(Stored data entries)
━━━━━━━━

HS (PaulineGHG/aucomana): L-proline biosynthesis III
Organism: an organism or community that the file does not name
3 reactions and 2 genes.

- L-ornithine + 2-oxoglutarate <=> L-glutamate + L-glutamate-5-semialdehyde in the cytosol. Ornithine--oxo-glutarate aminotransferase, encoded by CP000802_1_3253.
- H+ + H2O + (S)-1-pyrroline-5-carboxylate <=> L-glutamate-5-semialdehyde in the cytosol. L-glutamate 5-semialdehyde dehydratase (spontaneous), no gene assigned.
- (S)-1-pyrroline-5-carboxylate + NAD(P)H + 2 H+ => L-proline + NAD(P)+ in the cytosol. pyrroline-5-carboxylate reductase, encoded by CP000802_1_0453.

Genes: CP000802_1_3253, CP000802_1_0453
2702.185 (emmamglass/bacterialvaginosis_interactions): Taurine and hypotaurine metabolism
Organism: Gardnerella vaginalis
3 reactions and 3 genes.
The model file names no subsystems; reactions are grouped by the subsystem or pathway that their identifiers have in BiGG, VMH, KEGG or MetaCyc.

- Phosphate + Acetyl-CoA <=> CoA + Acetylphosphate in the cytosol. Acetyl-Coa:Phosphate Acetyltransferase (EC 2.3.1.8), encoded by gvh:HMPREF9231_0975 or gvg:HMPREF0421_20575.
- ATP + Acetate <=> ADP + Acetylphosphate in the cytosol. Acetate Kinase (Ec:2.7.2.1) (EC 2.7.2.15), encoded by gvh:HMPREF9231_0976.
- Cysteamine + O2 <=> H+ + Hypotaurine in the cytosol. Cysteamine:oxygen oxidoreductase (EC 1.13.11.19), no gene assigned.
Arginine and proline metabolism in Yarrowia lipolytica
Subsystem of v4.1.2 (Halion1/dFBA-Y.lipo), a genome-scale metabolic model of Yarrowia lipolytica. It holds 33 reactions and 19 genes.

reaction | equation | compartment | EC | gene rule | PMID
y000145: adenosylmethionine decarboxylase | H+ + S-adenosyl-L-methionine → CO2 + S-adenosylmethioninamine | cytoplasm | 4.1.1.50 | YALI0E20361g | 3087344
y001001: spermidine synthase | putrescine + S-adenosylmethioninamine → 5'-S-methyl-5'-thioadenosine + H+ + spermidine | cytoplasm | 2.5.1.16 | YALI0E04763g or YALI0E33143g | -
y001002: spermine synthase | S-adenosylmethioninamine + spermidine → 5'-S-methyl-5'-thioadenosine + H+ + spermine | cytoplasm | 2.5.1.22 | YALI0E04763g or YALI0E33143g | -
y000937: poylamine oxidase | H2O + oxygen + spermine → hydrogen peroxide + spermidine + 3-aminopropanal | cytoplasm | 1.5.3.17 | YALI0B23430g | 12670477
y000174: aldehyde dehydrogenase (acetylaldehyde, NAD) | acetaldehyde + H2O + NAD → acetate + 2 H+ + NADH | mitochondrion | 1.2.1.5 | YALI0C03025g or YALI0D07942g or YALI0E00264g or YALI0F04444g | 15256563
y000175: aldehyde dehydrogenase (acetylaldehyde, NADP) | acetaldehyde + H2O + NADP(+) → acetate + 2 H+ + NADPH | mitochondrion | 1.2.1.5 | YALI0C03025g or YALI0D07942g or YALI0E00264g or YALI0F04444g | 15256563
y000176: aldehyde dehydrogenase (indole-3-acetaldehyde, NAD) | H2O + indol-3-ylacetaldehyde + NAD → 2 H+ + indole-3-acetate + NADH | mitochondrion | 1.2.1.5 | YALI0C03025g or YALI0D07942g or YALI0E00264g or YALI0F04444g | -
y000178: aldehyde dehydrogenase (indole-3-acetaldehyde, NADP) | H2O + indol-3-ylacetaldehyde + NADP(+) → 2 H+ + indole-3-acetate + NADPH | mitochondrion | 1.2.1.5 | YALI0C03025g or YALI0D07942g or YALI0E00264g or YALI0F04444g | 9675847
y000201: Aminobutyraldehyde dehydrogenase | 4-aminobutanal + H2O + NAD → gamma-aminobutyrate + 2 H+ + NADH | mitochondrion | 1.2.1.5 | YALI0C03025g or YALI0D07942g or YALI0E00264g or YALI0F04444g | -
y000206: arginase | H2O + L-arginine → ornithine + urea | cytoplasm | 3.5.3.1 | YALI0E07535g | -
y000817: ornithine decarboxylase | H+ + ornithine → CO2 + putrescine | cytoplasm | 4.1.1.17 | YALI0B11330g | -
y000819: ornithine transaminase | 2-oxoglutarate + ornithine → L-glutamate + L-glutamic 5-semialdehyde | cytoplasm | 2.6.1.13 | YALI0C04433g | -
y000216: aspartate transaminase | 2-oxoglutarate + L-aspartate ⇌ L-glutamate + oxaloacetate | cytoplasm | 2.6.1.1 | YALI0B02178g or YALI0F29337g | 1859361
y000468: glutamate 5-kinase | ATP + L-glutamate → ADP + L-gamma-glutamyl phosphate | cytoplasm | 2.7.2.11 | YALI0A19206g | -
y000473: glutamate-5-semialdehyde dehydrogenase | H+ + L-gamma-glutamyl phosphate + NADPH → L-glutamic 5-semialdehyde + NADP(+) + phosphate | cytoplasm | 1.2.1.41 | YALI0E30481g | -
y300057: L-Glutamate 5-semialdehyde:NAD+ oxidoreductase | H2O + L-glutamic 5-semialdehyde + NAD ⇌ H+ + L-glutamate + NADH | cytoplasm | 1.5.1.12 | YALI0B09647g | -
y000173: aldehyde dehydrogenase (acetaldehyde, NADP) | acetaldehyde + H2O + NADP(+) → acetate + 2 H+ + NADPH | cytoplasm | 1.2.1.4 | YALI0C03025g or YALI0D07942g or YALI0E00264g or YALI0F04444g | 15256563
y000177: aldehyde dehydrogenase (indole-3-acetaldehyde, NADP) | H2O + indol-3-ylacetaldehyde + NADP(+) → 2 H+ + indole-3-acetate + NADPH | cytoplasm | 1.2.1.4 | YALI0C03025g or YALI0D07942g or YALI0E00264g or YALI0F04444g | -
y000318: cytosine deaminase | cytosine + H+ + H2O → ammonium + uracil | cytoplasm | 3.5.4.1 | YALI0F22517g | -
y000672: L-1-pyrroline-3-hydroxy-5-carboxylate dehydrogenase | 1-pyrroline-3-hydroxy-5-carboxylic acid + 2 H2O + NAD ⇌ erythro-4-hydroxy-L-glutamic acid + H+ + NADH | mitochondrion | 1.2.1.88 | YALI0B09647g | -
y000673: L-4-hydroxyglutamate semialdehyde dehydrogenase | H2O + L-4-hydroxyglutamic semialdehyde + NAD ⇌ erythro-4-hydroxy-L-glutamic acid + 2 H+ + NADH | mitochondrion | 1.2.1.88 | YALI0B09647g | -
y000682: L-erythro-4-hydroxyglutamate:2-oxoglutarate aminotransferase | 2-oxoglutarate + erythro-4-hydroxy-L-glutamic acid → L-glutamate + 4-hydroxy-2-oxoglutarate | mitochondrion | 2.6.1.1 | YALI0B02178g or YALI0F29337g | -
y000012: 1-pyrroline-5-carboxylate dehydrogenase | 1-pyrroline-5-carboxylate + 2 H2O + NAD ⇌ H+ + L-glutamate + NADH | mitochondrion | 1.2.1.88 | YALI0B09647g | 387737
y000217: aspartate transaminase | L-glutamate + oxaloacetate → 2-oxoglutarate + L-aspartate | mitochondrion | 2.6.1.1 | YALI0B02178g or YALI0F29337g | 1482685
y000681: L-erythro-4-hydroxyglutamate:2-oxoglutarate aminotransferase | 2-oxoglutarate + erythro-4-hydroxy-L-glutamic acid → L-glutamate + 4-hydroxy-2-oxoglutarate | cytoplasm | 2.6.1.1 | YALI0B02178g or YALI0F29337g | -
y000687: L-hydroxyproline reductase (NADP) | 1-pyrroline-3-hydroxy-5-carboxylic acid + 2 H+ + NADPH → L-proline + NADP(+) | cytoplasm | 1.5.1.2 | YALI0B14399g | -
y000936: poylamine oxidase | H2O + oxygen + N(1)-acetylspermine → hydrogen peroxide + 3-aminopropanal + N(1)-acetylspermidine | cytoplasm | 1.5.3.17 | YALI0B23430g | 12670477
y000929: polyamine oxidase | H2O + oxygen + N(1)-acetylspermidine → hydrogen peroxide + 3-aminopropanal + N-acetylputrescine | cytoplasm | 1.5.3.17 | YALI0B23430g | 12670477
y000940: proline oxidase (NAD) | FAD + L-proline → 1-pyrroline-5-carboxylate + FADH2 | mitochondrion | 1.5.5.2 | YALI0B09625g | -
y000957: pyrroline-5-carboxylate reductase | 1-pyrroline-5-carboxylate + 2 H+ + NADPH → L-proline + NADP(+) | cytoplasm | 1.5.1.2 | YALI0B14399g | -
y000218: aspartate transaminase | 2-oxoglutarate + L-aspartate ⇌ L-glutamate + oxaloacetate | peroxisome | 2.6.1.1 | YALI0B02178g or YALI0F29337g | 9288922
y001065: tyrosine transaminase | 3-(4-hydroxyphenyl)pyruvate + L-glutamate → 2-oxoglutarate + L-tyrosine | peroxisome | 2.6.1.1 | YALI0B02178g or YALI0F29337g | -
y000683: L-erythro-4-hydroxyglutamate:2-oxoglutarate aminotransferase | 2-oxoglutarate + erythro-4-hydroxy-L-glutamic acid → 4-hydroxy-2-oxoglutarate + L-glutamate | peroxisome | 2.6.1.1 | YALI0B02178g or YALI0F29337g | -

━━━━━━━━

Copy word for word the stretch of entries above from the line that has "y000687: L-hydroxyproline reductase" through the line that has "y000940: proline oxidase", both ends included, and nothing outside it.

* _Your response_:
y000687: L-hydroxyproline reductase (NADP) | 1-pyrroline-3-hydroxy-5-carboxylic acid + 2 H+ + NADPH → L-proline + NADP(+) | cytoplasm | 1.5.1.2 | YALI0B14399g | -
y000936: poylamine oxidase | H2O + oxygen + N(1)-acetylspermine → hydrogen peroxide + 3-aminopropanal + N(1)-acetylspermidine | cytoplasm | 1.5.3.17 | YALI0B23430g | 12670477
y000929: polyamine oxidase | H2O + oxygen + N(1)-acetylspermidine → hydrogen peroxide + 3-aminopropanal + N-acetylputrescine | cytoplasm | 1.5.3.17 | YALI0B23430g | 12670477
y000940: proline oxidase (NAD) | FAD + L-proline → 1-pyrroline-5-carboxylate + FADH2 | mitochondrion | 1.5.5.2 | YALI0B09625g | -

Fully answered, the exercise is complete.